Look through the records below for the line holding "CDH1, RB1, TBX3". Write it out exactly, with each following line through the line holding "Genes (5): ADGRL2 FRRS1 MED10 MSI2 NRG1".

> **Supplied material**
"""

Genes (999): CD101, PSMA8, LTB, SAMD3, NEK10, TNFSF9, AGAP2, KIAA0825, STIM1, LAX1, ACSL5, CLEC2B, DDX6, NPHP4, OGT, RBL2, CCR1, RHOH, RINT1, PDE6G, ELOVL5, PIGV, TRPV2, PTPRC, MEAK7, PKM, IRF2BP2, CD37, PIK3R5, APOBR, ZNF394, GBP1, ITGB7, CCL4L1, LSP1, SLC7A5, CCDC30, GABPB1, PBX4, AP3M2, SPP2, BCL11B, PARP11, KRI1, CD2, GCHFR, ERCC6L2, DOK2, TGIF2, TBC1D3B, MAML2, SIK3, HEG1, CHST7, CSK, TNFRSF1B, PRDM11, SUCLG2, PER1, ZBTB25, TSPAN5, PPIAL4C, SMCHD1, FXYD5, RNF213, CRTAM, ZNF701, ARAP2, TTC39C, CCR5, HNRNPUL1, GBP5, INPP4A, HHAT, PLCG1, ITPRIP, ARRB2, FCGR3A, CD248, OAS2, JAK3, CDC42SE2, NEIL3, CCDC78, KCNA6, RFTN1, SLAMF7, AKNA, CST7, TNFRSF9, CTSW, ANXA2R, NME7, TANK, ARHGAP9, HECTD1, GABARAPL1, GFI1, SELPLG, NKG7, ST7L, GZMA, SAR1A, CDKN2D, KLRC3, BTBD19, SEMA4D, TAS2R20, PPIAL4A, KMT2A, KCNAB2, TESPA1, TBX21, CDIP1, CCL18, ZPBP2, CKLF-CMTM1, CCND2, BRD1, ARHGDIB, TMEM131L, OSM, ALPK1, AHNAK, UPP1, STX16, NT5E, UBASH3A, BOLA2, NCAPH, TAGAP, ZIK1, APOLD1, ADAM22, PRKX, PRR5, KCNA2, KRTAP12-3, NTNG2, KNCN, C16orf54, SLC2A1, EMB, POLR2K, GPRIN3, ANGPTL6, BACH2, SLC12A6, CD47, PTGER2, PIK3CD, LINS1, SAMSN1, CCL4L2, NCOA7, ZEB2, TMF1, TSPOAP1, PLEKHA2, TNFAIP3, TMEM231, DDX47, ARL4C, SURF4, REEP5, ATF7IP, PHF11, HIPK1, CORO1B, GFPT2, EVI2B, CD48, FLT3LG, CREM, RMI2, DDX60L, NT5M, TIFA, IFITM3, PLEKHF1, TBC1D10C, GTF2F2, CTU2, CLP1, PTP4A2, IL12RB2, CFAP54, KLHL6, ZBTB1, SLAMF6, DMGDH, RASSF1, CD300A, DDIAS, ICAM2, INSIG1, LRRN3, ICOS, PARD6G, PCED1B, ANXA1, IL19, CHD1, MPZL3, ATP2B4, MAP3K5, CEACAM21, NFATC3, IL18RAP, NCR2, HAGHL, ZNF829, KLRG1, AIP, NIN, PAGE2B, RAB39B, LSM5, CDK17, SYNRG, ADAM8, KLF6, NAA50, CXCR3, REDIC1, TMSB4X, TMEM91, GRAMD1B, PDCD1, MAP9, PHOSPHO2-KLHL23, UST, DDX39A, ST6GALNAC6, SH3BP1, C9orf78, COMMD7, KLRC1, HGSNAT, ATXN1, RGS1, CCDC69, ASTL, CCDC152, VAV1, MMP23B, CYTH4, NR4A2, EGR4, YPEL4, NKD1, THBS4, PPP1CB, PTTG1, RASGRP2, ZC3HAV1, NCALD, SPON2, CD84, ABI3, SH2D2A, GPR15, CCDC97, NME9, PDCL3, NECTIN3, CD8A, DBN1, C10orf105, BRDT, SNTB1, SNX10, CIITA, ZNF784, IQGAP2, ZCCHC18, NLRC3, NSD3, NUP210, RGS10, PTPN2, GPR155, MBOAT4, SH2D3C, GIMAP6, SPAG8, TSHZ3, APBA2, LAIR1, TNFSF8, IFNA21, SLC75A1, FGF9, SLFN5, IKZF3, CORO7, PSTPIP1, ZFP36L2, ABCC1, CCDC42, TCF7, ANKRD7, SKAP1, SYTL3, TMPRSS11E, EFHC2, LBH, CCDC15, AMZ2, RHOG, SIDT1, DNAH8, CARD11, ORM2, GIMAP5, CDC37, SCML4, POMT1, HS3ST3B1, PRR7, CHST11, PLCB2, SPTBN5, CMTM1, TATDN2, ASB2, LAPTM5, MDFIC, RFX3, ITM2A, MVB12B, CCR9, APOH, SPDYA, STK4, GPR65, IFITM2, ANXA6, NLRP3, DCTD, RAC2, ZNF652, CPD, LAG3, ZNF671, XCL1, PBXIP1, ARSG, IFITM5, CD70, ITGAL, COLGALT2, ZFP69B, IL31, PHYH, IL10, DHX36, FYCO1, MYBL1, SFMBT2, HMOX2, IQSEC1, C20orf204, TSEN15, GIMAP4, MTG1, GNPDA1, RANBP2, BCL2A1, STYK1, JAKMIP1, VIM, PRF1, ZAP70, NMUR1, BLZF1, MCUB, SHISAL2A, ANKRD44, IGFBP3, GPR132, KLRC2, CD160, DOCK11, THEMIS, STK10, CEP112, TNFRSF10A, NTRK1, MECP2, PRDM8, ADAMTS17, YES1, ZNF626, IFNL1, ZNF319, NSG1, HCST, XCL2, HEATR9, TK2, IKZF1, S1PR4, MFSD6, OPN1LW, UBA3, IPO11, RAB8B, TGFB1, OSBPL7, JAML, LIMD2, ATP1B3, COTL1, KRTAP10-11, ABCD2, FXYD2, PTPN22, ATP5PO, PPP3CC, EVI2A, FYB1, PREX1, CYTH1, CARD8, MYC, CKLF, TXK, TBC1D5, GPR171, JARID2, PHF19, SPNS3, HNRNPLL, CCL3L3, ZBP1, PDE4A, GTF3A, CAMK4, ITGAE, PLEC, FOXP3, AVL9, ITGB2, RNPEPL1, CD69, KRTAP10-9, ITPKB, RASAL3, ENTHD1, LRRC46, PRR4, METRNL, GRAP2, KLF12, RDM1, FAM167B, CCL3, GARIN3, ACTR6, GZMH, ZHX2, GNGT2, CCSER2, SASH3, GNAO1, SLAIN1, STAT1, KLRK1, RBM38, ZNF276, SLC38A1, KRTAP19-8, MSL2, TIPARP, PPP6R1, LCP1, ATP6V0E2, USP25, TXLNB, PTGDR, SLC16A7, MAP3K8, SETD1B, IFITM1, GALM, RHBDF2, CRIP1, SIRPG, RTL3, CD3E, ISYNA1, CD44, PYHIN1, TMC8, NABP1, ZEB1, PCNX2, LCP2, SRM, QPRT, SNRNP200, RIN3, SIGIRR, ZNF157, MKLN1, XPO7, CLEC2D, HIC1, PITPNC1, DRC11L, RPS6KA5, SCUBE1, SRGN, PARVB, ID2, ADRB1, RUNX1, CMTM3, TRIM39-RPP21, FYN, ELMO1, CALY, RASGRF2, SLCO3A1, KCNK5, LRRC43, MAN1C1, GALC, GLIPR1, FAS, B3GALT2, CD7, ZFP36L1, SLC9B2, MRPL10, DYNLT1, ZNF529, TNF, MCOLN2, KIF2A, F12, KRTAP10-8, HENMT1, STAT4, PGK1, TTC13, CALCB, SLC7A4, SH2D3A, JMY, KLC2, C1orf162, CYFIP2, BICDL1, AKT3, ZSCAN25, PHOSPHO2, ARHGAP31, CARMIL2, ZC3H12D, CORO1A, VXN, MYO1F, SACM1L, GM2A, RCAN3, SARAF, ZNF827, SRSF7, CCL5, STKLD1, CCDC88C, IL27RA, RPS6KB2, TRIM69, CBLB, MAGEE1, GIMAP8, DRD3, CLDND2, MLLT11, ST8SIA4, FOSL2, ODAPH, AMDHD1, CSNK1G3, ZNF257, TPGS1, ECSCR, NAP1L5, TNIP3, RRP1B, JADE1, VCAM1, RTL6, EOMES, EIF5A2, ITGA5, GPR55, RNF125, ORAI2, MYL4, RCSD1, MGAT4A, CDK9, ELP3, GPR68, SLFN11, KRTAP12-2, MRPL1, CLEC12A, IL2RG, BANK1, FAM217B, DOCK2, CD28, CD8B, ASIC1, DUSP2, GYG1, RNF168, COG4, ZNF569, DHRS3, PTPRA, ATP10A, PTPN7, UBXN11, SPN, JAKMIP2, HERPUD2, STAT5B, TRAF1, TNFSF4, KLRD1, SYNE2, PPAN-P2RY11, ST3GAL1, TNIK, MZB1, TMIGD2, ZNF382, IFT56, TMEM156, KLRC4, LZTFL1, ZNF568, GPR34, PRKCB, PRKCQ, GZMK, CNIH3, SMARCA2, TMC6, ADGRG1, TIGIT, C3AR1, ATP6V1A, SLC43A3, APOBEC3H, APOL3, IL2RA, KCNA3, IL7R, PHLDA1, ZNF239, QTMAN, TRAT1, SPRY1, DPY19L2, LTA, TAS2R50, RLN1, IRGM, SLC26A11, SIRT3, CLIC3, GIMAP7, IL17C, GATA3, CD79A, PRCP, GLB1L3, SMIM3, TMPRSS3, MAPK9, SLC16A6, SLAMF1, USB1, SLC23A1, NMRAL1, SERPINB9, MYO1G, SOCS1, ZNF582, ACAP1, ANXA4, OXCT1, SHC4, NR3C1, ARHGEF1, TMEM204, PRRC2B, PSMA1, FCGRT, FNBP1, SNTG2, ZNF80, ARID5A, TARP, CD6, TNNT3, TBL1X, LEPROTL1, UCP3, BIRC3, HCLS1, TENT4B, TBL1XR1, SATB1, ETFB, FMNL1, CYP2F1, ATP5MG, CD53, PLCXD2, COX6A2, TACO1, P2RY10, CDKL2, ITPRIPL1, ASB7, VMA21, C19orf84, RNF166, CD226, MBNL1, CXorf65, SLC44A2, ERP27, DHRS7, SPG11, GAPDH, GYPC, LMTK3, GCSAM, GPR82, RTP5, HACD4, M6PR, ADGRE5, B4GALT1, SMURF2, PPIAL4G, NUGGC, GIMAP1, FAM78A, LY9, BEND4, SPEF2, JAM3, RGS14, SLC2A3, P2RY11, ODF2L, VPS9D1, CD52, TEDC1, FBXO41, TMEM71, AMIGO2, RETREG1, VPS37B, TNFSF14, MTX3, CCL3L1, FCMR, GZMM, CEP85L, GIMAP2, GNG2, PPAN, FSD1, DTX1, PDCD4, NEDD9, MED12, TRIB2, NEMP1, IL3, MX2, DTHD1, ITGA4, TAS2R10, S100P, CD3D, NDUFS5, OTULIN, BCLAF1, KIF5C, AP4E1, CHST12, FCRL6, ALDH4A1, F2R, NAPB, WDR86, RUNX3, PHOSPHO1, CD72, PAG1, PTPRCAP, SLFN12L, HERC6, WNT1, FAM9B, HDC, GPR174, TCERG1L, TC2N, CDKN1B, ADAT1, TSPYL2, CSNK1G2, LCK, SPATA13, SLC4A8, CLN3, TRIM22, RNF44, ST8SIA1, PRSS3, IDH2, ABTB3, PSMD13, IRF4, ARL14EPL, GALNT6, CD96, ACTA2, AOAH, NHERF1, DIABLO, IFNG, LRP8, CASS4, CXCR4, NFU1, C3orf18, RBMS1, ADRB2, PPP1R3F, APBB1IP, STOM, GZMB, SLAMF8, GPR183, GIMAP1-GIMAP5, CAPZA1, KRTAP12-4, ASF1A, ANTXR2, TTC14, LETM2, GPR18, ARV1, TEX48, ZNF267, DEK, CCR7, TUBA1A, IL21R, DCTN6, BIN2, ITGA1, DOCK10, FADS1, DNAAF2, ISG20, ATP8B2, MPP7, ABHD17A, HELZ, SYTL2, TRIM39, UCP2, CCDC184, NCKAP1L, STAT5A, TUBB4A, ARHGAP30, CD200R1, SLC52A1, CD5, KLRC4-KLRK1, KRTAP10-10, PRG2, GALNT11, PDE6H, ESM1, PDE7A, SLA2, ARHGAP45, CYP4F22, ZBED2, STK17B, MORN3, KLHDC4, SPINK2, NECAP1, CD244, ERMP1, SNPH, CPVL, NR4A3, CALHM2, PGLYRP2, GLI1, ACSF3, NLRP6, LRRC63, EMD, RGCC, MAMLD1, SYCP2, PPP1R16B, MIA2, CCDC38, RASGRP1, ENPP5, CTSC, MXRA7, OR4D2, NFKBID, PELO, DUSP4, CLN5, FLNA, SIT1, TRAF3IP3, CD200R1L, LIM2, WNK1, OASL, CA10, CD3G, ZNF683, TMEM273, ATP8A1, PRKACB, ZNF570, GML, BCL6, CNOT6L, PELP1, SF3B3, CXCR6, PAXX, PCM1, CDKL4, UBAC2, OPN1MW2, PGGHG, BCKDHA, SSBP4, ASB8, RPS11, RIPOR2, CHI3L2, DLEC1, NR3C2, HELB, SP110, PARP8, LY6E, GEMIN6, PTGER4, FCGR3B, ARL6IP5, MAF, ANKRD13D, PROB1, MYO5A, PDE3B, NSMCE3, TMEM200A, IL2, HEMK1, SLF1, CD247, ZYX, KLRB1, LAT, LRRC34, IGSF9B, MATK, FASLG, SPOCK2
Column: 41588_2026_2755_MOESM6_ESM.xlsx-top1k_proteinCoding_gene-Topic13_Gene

"""
"""

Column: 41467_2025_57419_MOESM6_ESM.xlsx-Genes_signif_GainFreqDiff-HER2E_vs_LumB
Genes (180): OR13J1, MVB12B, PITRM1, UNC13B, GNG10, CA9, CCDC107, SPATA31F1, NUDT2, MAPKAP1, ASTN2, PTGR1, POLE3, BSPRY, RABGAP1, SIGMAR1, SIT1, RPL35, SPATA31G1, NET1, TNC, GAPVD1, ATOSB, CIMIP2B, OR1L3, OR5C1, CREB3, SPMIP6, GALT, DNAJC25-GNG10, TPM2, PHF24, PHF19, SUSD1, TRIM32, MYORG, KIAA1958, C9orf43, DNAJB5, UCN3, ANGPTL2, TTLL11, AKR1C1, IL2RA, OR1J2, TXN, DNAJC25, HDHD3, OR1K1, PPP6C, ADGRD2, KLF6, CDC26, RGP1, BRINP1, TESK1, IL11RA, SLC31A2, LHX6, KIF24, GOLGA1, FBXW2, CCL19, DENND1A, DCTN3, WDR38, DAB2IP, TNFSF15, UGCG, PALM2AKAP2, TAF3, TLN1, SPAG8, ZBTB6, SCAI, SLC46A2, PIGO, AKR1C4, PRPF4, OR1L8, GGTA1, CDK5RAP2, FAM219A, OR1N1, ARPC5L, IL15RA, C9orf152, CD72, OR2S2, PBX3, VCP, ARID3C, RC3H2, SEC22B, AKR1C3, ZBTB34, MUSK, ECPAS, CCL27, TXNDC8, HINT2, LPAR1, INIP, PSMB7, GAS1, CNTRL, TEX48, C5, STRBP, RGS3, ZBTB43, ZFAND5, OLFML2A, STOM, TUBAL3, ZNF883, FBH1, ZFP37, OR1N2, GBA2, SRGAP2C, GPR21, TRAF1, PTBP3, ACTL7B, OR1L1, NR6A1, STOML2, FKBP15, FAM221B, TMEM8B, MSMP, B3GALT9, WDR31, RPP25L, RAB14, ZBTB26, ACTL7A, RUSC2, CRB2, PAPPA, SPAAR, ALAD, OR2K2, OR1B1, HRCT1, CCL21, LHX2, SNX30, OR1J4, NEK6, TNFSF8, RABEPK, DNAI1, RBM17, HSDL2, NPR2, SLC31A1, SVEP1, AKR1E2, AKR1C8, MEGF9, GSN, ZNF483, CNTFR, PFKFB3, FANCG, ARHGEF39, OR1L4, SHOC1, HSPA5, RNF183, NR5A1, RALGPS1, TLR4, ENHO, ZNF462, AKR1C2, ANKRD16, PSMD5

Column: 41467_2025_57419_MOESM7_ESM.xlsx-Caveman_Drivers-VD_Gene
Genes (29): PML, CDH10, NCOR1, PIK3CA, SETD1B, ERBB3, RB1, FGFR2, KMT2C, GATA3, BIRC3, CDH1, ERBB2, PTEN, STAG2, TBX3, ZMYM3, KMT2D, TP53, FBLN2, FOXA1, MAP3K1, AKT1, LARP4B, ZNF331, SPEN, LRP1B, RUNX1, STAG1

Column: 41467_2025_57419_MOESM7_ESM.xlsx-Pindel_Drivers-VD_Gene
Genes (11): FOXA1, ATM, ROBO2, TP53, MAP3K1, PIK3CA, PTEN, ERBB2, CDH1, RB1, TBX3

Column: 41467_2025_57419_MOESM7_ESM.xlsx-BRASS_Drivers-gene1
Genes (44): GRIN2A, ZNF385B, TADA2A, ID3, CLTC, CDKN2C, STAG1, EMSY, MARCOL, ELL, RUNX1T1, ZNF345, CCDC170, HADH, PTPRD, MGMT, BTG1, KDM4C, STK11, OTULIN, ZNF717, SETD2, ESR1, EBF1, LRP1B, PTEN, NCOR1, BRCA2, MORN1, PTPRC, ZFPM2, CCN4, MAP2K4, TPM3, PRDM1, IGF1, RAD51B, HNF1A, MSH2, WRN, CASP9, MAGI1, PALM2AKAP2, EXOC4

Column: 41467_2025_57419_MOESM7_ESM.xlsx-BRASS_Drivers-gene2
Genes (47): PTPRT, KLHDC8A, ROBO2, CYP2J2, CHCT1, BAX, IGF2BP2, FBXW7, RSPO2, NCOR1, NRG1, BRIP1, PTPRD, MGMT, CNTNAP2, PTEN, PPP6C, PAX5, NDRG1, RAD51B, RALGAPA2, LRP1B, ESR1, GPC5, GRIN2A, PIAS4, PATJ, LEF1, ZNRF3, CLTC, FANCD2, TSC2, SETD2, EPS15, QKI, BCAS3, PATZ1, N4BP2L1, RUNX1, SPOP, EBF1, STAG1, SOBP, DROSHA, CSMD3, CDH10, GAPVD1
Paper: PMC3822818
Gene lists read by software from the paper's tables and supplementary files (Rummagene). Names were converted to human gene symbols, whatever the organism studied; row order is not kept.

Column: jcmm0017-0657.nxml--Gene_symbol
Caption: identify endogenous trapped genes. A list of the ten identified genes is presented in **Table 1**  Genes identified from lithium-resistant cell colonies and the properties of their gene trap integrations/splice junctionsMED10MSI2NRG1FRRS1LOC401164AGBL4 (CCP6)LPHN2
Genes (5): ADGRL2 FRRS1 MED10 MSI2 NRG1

"""

> **Response box**
Genes (11): FOXA1, ATM, ROBO2, TP53, MAP3K1, PIK3CA, PTEN, ERBB2, CDH1, RB1, TBX3

Column: 41467_2025_57419_MOESM7_ESM.xlsx-BRASS_Drivers-gene1
Genes (44): GRIN2A, ZNF385B, TADA2A, ID3, CLTC, CDKN2C, STAG1, EMSY, MARCOL, ELL, RUNX1T1, ZNF345, CCDC170, HADH, PTPRD, MGMT, BTG1, KDM4C, STK11, OTULIN, ZNF717, SETD2, ESR1, EBF1, LRP1B, PTEN, NCOR1, BRCA2, MORN1, PTPRC, ZFPM2, CCN4, MAP2K4, TPM3, PRDM1, IGF1, RAD51B, HNF1A, MSH2, WRN, CASP9, MAGI1, PALM2AKAP2, EXOC4

Column: 41467_2025_57419_MOESM7_ESM.xlsx-BRASS_Drivers-gene2
Genes (47): PTPRT, KLHDC8A, ROBO2, CYP2J2, CHCT1, BAX, IGF2BP2, FBXW7, RSPO2, NCOR1, NRG1, BRIP1, PTPRD, MGMT, CNTNAP2, PTEN, PPP6C, PAX5, NDRG1, RAD51B, RALGAPA2, LRP1B, ESR1, GPC5, GRIN2A, PIAS4, PATJ, LEF1, ZNRF3, CLTC, FANCD2, TSC2, SETD2, EPS15, QKI, BCAS3, PATZ1, N4BP2L1, RUNX1, SPOP, EBF1, STAG1, SOBP, DROSHA, CSMD3, CDH10, GAPVD1
Paper: PMC3822818
Gene lists read by software from the paper's tables and supplementary files (Rummagene). Names were converted to human gene symbols, whatever the organism studied; row order is not kept.

Column: jcmm0017-0657.nxml--Gene_symbol
Caption: identify endogenous trapped genes. A list of the ten identified genes is presented in **Table 1**  Genes identified from lithium-resistant cell colonies and the properties of their gene trap integrations/splice junctionsMED10MSI2NRG1FRRS1LOC401164AGBL4 (CCP6)LPHN2
Genes (5): ADGRL2 FRRS1 MED10 MSI2 NRG1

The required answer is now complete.